Plenty going on in the ID, HIV, and (for the middle of winter) baseball worlds:
Just out in CID, there’s a comprehensive review of Management of MRSA as part of the IDSA’s Practice Guidelines Series. Soft tissue infections, bacteremia, endocarditis, pneumonia, bone and joint infections, frequent relapses … MRSA in all its painful glory. Some interesting tidbits: 1) no gentamicin recommended for MRSA native-valve endocarditis or bacteremia (a pet peeve of mine, hope that practice disappears); 2) ECHO recommended for all adult patients with bacteremia, with a preference for transesophageal ECHO; 3) no systemic antimicrobials recommended as part of “decolonization” strategies in cases of recurrent MRSA soft tissue infections; 4) no mention of household pets as a source of MRSA .
Speaking of MRSA, ceftaroline — approved late last year by the FDA — is now actually available for use (that is, obtainable by your hospital pharmacy). This is the first beta lactam with anti-MRSA activity, and while it has been approved for community-acquired pneumonia and complicated skin and soft tissue infections, I strongly suspect it may eventually have another role — namely, management of MRSA bacteremia/endocarditis, especially refractory cases. After all, our current therapy for that condition is pretty dismal. Time (and I hope a prospective clinical trial, though nothing here ) will tell whether ceftaroline in fact offers an advantage in this challenging situation.
Etravirine now comes in a 200 mg tablet , reducing the pill burden to 1 pill twice daily. Although not approved for once-daily use, the pharmacokinetic profile supports giving the drug this way, so I wouldn’t be surprised to see a greater use of this NNRTI as a once-daily “key third drug” in patients without NRTI resistance. (It’s an “unlabeled use”, but so be it.) Turns out that although the new formulation is still uncoated, it may have reduced the quirky chalky texture of the 100 mg tablets, as tests conducted by the company show that it’s easier to swallow. It still can be dispersed in water, if patients prefer to take it this way.

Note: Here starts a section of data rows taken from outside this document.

Organism: Homo sapiens
Source: DSigDB
Evidence: PubChem bioassay activity

Targets (14):
- GLP1R (glucagon like peptide 1 receptor): Potency 2.5119 uM
- NR2E3 (nuclear receptor subfamily 2 group E member 3)
- NCOA1 (nuclear receptor coactivator 1)
- TDP1 (tyrosyl-DNA phosphodiesterase 1): Potency 2.3109 uM; Potency 3.6626 uM
- MITF (melanocyte inducing transcription factor)
- CFTR (CF transmembrane conductance regulator)
- NR5A1 (nuclear receptor subfamily 5 group A member 1)
- IDH1 (isocitrate dehydrogenase (NADP(+)) 1): Potency 2.0596 uM
- NCOA3 (nuclear receptor coactivator 3)
- SMAD3 (SMAD family member 3): Potency 2.5119 uM
- HIF1A (hypoxia inducible factor 1 subunit alpha)
- NFE2L2 (NFE2 like bZIP transcription factor 2): Potency 0.2311 uM; Potency 0.6513 uM
- NR5A2 (nuclear receptor subfamily 5 group A member 2)
- EPAS1 (endothelial PAS domain protein 1)

Compound: Cylindrospermopsin
HOOK2, HOOK3, HORMAD1, HOXC11, HOXC13, HOXC9, HOXD1, HOXD4, HP1BP3, HPCA, HPCAL4, HPN, HPRT1, HPS1, HPS3, HPS4, HPS5, HPS6, HPSE, HPX, HRAS, HRH2, HRH3, HROB, HS1BP3,
HS3ST3A1, HS3ST6, HS6ST1, HSD11B1L, HSD11B2, HSD17B3, HSD17B8, HSD3B2, HSDL1, HSF1, HSF2BP, HSF4, HSP90AA1, HSPA14, HSPA1A, HSPA1B, HSPA1L, HSPA4, HSPA4L, HSPA5, HSPA6, HSPA8, HSPB6, HSPB9, HSPBAP1,
HSPBP1, HSPE1, HSPE1-MOB4, HSPG2, HSPH1, HTD2, HTR5A, HTR6, HTR7, HTRA2, HUS1, HYCC1, HYCC2, HYKK, HYOU1, IARS1, IARS2, IBA57, IBTK, ICAM1, ICAM5, ICE2, ICMT, ID1, ID2,
IDE, IDH1, IDH2, IDH3A, IDH3B, IDH3G, IDI1, IDNK, IDUA, IER2, IER3, IER5, IER5L, IFFO2, IFI27L1, IFI35, IFI6, IFNAR1, IFNAR2, IFNGR1, IFT122, IFT140, IFT172, IFT20, IFT25,
IFT54, IFT56, IFT70A, IFT80, IFT81, IGDCC4, IGF1R, IGF2BP1, IGF2BP2, IGF2BP3, IGF2R, IGFBP4, IGFBP7, IGHMBP2, IGLJ4, IGLJ5, IGLJ6, IGLJ7, IGLV1-40, IGLV1-47, IGLV11-55, IGLV2-23, IGLV3-10, IGLV3-12, IGLV3-21,
IGLV4-3, IGLV4-60, IGLV4-69, IGLV6-57, IGSF9, IKBKB, IKZF3, IKZF4, IL10RA, IL11, IL12A, IL12RB1, IL13RA1, IL17RA, IL17RB, IL23A, IL3, IL40, IL4I1, IL5, IL5RA, IL6ST, ILF2, ILF3, ILK,
ILKAP, IMMP1L, IMMP2L, IMP3, IMP4, IMPDH2, INAFM1, INAFM2, INAVA, INCA1, ING1, ING2, ING3, ING4, ING5, INKA2, INO80, INO80B, INO80B-WBP1, INO80C, INPP4A, INPP5A, INPP5B, INPP5E, INPP5J,
INPP5K, INSIG1, INSR, INSRR, INTS1, INTS10, INTS11, INTS14, INTS15, INTS2, INTS3, INTS4, INTS5, INVS, IP6K1, IPMK, IPO11, IPO13, IPO4, IPO7, IPO9, IPPK, IQANK1, IQCC, IQCE,
IQCH, IQCN, IQGAP2, IQGAP3, IQSEC1, IRAK1, IRAK2, IRAK4, IREB2, IRF1, IRF2, IRF2BP1, IRF2BP2, IRF2BPL, IRF3, IRGQ, IRX5, ISCA1, ISCA2, ISCU, ISG15, ISG20, ISG20L2, ISM2, ISOC1,
ISY1, ITCH, ITFG1, ITGA4, ITGA7, ITGA9, ITGAE, ITGB1BP1, ITGB2, ITGB4, ITPKA, ITPKC, ITPR1, ITPR2, ITPRID2, ITSN1, ITSN2, IVNS1ABP, IWS1, IZUMO4, JADE3, JAGN1, JAK1, JAKMIP1, JARID2,
JKAMP, JMJD1C, JMJD4, JMJD6, JMJD7, JMJD8, JMY, JOSD2, JPH3, JPT2, JRK, JSRP1, JTB, JUN, JUNB, JUND, KANK2, KANSL1L, KAT14, KAT2A, KAT2B, KAT5, KAT6A, KAT6B, KAT7,
KATNAL1, KATNAL2, KATNB1, KATNBL1, KATNIP, KAZALD1, KBTBD3, KBTBD4, KBTBD6, KBTBD7, KCMF1, KCNA7, KCNAB2, KCNC3, KCNC4, KCNG1, KCNG3, KCNG4, KCNH1, KCNH2, KCNH4, KCNH6, KCNH8, KCNJ11, KCNK1,
KCNK12, KCNK5, KCNK9, KCNN3, KCNQ4, KCNS2, KCTD10, KCTD12, KCTD15, KCTD16, KCTD19, KCTD5, KCTD6, KCTD9, KDELR1, KDELR2, KDM1B, KDM2A, KDM4B, KDM5A, KDM5B, KDM6A, KDM7A, KDM8, KDSR,
KHDC4, KHDRBS1, KHK, KHSRP, KIAA0040, KIAA0319L, KIAA0513, KIAA0825, KIAA1143, KIAA1328, KIAA1549, KIAA1549L, KIAA1586, KIAA1671, KIAA2013, KIDINS220, KIF11, KIF13A, KIF14, KIF15, KIF16B, KIF17, KIF18A, KIF1B, KIF1C,
KIF22, KIF23, KIF26B, KIF27, KIF2A, KIF2C, KIF3A, KIF3C, KIF7, KIF9, KIFC1, KIFC2, KIN, KIRREL3, KISS1R, KIZ, KLC2, KLF1, KLF10, KLF11, KLF13, KLF15, KLF16, KLF3, KLF6,
KLHDC10, KLHDC3, KLHDC4, KLHL11, KLHL17, KLHL18, KLHL2, KLHL20, KLHL22, KLHL23, KLHL24, KLHL27, KLHL32, KLHL36, KLHL42, KLHL5, KLHL7, KLLN, KLRG1, KMT2A, KMT2B, KMT2C, KMT2E, KMT5B, KMT5C,
KNL1, KNOP1, KPNA4, KPNA5, KPNA6, KPNB1, KPTN, KRABD2, KRABD3, KRABD4, KRAS, KRCC1, KREMEN2, KRIT1, KRT10-AS1, KRT15, KRT19, KRT36, KRTAP5-5, KSR1, KTI12, KYAT1, KYAT3, L2HGDH, L3HYPDH,
L3MBTL1, L3MBTL2, LACTB, LACTB2, LAMA5, LAMB1, LAMB2, LAMC1, LAMC3, LAMP1, LAMTOR1, LAMTOR2, LAMTOR4, LANCL2, LARP1B, LARP4B, LARP7, LASP1, LATS1, LATS2, LBH, LBHD1, LBX2, LCA5, LCA5L,
LCMT1, LCN12, LCN8, LCN9, LCORL, LCP1, LDAH, LDHA, LDHAL6A, LDLRAP1, LECT2, LEFTY1, LEKR1, LEMD1, LEMD2, LEMD3, LENEP, LENG1, LEO1, LEPR, LEPROTL1, LETM1, LETMD1, LGALS1, LGALS3BP,
LGALS8, LHB, LHFPL5, LHPP, LHX1, LIAT1, LIG1, LIG3, LIG4, LIN28A, LIN37, LIN52, LIN54, LIN7C, LIPA, LIPT1, LLGL1, LLGL2, LLPH, LMAN1, LMAN2, LMBR1, LMBRD2, LMF1, LMF2,
LMLN, LMNA, LMNB2, LMNTD2, LMO2, LMTK1, LMTK2, LMTK3, LNP1, LNPEP, LNX2, LOC102723971, LOC112694756, LOC441493, LONP1, LONP2, LOXL4, LPCAT1, LPCAT2, LPCAT3, LPCAT4, LPGAT1, LPIN2, LPIN3, LPXN,
LRBA, LRCH4, LRFN4, LRIF1, LRP1, LRP11, LRP2, LRP2BP, LRP3, LRP5, LRP5L, LRP6, LRPAP1, LRPPRC, LRRC10B, LRRC14, LRRC20, LRRC23, LRRC24, LRRC27, LRRC36, LRRC37A3, LRRC40, LRRC42, LRRC45,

Rifaximin, the non-absorbable cousin of rifampin, reduces symptoms of irritable bowel syndrome (IBS) . Great news — until you read the fine print, which shows that the placebo group did nearly as well (around a 40% response rate for rifaximin, vs 30% for placebo). Oddly, this rifaximin/IBS study comes on the heels of this well-publicized paper , which showed that placebos for IBS still worked even if patients knew they were taking them. I think we’re compelled to think again about how to leverage the extraordinary power of the mind to help control certain diseases.